Top of EXERCISE MATERIALS
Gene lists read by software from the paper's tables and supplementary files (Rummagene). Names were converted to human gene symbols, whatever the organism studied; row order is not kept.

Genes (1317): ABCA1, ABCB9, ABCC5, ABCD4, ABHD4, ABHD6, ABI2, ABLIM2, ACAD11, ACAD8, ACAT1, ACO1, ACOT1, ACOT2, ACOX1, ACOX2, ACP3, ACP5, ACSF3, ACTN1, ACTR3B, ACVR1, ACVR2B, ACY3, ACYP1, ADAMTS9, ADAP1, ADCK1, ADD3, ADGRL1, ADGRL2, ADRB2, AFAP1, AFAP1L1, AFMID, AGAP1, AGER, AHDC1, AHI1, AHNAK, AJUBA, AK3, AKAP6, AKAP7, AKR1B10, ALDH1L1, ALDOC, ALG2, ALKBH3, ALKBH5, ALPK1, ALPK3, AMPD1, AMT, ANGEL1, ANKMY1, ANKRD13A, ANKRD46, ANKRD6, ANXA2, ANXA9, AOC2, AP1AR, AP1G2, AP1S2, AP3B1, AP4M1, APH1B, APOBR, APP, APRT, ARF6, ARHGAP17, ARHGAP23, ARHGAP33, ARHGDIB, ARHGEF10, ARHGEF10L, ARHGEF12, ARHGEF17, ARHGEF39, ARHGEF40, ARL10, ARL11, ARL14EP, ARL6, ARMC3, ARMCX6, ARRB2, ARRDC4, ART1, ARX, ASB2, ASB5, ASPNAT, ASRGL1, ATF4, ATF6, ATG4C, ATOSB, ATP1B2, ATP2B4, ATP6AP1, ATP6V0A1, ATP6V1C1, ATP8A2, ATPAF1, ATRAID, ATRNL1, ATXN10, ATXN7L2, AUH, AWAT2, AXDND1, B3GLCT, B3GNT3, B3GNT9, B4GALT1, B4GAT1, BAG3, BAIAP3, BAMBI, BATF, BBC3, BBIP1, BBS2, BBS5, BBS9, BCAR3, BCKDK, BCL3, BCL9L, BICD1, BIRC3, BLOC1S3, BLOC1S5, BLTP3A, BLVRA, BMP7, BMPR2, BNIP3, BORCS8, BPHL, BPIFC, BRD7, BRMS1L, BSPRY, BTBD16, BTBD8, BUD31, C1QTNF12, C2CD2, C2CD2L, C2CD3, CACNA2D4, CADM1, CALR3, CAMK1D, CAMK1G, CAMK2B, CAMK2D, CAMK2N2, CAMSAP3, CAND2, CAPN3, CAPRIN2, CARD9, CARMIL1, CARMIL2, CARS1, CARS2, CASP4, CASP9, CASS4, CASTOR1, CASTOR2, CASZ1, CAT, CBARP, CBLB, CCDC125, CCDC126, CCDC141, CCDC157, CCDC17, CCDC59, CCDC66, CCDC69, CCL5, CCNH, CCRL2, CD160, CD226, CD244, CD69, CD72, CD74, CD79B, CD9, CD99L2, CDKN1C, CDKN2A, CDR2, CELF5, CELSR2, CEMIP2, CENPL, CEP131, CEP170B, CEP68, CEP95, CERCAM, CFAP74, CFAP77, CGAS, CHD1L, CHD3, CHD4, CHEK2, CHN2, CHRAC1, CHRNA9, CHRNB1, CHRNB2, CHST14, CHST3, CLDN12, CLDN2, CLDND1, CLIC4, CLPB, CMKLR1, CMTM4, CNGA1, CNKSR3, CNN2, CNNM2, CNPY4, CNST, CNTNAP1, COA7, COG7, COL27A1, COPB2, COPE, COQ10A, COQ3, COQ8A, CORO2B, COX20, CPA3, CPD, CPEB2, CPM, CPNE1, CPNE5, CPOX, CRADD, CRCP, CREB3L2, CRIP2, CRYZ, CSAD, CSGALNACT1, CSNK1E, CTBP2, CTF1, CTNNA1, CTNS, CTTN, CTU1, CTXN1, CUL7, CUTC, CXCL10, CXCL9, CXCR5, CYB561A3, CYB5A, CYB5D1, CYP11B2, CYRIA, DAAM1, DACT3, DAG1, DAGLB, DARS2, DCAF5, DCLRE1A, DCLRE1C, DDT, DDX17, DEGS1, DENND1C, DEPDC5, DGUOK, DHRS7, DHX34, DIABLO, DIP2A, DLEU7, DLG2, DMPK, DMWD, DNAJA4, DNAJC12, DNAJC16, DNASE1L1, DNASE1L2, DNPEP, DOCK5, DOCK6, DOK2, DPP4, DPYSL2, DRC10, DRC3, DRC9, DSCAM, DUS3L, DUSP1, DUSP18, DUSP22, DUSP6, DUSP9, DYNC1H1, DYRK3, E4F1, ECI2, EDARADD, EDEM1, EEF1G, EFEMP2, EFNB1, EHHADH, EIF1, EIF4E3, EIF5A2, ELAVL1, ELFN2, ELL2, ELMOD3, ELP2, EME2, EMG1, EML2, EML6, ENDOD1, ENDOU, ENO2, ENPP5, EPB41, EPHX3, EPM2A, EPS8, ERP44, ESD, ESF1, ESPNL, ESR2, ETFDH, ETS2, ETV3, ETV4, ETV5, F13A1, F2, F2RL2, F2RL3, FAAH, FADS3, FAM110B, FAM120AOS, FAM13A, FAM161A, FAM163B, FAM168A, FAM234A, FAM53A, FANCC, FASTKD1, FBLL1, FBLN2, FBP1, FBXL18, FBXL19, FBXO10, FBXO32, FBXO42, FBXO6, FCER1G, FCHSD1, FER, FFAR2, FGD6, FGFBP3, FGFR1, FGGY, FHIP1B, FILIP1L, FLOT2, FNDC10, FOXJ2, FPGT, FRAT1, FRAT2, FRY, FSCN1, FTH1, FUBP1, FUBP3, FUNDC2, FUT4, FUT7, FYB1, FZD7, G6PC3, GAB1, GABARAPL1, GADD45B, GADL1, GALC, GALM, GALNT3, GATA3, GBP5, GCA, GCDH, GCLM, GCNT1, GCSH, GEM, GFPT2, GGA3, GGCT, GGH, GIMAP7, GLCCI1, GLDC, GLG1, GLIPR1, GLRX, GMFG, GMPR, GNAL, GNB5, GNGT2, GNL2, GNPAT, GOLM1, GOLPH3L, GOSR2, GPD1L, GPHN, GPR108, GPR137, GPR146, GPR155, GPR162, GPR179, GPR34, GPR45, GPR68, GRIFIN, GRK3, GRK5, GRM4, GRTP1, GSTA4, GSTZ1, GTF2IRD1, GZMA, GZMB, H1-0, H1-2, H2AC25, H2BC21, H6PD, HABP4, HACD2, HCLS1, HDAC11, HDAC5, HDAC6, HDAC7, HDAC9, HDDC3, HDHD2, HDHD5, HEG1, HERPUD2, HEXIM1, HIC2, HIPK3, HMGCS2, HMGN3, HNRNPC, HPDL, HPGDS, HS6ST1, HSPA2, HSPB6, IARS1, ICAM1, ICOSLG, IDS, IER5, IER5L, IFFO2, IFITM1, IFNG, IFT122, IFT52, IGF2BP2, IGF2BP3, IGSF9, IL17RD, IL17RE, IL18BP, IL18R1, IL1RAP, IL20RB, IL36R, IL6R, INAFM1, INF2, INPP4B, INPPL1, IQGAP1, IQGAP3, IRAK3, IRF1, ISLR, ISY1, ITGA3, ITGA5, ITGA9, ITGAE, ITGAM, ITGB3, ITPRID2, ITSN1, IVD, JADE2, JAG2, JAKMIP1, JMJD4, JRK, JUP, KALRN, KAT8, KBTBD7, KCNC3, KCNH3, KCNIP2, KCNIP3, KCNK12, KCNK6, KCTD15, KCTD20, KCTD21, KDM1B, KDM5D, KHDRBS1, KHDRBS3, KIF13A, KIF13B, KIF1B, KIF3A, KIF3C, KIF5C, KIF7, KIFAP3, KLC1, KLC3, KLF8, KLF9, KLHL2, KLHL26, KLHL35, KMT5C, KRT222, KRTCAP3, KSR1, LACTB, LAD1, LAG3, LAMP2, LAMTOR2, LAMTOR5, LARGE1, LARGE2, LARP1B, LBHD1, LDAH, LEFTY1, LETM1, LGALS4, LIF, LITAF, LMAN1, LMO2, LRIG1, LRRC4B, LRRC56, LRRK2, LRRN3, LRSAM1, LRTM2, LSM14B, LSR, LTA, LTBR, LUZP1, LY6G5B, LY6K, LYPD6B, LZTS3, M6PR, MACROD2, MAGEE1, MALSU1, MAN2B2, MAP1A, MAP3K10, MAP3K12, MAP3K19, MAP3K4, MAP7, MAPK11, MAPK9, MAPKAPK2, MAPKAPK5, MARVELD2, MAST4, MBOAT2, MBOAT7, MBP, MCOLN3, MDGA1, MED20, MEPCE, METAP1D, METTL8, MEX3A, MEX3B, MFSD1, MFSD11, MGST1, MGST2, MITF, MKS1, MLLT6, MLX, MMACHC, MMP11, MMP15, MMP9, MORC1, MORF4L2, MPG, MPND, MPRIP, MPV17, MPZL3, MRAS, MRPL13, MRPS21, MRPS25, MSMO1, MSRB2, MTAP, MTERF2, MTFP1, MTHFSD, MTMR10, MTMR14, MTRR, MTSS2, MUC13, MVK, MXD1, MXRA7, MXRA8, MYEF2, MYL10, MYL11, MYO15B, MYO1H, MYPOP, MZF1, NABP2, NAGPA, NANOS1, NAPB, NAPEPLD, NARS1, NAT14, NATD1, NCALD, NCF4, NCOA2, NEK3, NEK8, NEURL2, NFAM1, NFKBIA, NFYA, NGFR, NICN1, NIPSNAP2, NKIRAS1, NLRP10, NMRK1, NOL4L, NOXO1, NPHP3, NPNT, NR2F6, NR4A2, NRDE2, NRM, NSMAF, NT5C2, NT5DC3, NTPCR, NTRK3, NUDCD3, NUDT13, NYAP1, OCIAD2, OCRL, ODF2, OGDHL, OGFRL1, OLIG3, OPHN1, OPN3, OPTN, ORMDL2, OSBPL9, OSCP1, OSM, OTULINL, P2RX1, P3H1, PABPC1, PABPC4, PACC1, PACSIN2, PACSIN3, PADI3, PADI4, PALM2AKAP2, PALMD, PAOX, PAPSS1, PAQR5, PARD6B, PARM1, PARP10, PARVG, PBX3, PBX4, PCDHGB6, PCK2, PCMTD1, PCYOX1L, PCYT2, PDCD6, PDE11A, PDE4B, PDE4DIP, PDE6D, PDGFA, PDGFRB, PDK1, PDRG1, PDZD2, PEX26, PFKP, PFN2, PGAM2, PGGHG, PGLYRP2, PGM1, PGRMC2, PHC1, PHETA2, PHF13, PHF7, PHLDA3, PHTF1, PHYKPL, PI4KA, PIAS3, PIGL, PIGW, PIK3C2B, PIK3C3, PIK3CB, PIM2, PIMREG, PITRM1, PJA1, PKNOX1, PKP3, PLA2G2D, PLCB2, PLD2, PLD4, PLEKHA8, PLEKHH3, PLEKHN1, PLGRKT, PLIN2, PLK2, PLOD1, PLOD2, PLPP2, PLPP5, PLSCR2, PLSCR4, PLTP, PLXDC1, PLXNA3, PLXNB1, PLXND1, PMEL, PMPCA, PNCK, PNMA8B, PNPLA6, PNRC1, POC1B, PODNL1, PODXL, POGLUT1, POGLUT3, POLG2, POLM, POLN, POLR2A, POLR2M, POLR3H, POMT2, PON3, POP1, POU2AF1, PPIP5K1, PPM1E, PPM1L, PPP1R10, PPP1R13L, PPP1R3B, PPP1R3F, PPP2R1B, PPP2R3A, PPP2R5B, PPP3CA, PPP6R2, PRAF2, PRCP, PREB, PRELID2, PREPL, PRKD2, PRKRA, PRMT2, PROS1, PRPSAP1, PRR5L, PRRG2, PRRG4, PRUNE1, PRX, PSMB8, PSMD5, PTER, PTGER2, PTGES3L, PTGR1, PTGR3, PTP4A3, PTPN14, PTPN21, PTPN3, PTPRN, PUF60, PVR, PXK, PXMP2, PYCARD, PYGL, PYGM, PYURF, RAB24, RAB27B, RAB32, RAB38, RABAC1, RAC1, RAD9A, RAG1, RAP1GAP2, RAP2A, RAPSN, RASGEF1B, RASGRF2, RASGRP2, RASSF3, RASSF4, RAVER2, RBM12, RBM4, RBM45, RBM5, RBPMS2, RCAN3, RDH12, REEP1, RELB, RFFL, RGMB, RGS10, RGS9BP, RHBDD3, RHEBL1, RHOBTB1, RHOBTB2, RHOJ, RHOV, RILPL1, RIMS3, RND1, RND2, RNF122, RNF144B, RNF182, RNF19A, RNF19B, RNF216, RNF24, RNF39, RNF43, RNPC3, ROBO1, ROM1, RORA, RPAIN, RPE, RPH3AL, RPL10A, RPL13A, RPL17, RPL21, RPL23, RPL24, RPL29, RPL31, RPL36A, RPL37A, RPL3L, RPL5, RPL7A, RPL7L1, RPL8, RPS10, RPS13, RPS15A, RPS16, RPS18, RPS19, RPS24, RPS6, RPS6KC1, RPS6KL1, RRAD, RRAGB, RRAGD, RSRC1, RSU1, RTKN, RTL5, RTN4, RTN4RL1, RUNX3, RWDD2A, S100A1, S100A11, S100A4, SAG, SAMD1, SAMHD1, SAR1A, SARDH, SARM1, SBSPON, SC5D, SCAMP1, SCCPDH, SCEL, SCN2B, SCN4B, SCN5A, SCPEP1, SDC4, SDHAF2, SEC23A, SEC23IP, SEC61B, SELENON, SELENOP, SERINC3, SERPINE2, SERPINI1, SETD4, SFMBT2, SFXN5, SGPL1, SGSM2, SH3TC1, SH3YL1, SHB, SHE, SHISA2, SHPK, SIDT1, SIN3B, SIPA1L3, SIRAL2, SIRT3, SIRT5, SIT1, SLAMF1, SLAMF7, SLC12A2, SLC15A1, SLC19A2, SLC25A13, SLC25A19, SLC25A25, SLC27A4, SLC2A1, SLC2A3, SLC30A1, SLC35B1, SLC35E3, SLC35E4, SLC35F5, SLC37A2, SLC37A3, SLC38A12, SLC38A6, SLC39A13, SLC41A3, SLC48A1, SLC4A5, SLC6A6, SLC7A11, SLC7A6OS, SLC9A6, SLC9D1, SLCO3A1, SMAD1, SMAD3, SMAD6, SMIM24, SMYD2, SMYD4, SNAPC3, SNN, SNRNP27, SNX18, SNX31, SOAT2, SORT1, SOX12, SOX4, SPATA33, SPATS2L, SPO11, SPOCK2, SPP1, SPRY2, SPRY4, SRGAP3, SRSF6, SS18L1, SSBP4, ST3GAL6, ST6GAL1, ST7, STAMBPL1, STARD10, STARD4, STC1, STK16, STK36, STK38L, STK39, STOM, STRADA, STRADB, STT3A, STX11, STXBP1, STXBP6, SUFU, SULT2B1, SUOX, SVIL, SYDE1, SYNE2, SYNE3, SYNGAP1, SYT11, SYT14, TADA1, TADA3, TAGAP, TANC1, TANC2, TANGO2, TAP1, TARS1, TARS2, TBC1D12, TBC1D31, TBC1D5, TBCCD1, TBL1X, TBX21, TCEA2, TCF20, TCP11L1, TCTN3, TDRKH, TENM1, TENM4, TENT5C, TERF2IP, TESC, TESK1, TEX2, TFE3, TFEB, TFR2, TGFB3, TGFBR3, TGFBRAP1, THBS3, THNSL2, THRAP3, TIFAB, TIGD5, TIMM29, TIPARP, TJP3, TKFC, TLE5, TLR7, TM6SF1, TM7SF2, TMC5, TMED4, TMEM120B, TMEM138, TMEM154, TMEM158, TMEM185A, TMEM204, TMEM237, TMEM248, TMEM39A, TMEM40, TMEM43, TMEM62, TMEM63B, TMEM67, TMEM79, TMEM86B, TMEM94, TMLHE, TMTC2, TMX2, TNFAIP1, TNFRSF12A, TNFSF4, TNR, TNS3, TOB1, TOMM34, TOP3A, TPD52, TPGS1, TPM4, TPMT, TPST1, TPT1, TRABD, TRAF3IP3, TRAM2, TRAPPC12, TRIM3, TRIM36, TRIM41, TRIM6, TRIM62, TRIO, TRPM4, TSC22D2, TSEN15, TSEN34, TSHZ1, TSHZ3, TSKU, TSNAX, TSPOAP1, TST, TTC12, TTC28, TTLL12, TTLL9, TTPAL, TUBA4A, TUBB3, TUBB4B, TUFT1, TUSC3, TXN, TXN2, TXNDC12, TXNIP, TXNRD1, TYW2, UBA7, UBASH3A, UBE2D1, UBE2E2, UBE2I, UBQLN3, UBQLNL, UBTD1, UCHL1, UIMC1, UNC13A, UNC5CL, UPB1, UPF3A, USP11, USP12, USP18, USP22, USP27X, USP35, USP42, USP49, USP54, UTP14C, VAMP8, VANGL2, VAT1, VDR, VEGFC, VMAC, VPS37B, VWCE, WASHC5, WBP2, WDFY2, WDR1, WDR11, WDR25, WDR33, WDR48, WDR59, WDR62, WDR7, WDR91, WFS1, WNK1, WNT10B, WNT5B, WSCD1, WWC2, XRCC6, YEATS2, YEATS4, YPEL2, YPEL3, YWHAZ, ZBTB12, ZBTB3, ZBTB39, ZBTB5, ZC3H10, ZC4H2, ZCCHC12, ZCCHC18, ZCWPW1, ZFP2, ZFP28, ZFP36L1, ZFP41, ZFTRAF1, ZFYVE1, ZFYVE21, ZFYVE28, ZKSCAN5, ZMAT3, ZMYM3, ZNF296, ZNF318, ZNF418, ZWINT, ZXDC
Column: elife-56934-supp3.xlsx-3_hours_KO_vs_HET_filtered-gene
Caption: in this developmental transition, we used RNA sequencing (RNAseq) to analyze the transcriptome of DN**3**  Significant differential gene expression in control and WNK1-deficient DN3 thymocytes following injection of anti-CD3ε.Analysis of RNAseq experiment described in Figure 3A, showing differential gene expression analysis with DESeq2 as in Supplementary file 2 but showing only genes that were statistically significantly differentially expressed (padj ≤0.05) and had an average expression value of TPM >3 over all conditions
Bottom of EXERCISE MATERIALS
Top of EXERCISE MATERIALS
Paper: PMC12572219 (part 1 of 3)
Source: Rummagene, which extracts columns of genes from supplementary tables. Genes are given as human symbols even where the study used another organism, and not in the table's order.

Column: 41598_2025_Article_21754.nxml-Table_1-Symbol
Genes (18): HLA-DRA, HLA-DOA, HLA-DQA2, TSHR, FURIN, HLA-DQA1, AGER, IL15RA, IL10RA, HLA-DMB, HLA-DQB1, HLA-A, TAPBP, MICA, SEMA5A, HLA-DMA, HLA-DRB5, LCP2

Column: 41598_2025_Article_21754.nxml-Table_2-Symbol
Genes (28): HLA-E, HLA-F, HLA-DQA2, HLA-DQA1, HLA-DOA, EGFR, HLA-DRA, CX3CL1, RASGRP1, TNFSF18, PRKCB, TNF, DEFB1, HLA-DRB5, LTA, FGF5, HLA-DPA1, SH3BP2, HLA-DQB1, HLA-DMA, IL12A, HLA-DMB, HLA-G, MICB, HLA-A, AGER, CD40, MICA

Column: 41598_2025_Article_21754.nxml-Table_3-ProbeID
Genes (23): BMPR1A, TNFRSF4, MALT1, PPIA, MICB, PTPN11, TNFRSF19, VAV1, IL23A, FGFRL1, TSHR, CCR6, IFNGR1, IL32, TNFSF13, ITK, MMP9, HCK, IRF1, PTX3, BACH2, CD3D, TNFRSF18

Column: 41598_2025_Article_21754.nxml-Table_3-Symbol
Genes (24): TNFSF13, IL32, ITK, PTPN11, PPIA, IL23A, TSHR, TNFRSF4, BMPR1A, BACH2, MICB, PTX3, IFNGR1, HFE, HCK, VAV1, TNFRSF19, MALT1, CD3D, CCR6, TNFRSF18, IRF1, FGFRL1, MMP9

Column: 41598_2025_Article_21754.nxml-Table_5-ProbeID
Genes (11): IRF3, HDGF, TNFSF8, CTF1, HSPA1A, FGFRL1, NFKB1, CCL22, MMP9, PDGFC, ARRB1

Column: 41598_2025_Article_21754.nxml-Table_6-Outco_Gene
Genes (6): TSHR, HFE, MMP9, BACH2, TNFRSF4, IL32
Bottom of EXERCISE MATERIALS
— WORK REQUEST —
The range runs from the line above containing "Source: Rummagene, which" to the line containing "Column: 41598_2025_Article_21754.nxml-Table_2-Symbol", inclusive. Restate those lines word for word and no others.

— TASK SOLUTION —
Source: Rummagene, which extracts columns of genes from supplementary tables. Genes are given as human symbols even where the study used another organism, and not in the table's order.

Column: 41598_2025_Article_21754.nxml-Table_1-Symbol
Genes (18): HLA-DRA, HLA-DOA, HLA-DQA2, TSHR, FURIN, HLA-DQA1, AGER, IL15RA, IL10RA, HLA-DMB, HLA-DQB1, HLA-A, TAPBP, MICA, SEMA5A, HLA-DMA, HLA-DRB5, LCP2

Column: 41598_2025_Article_21754.nxml-Table_2-Symbol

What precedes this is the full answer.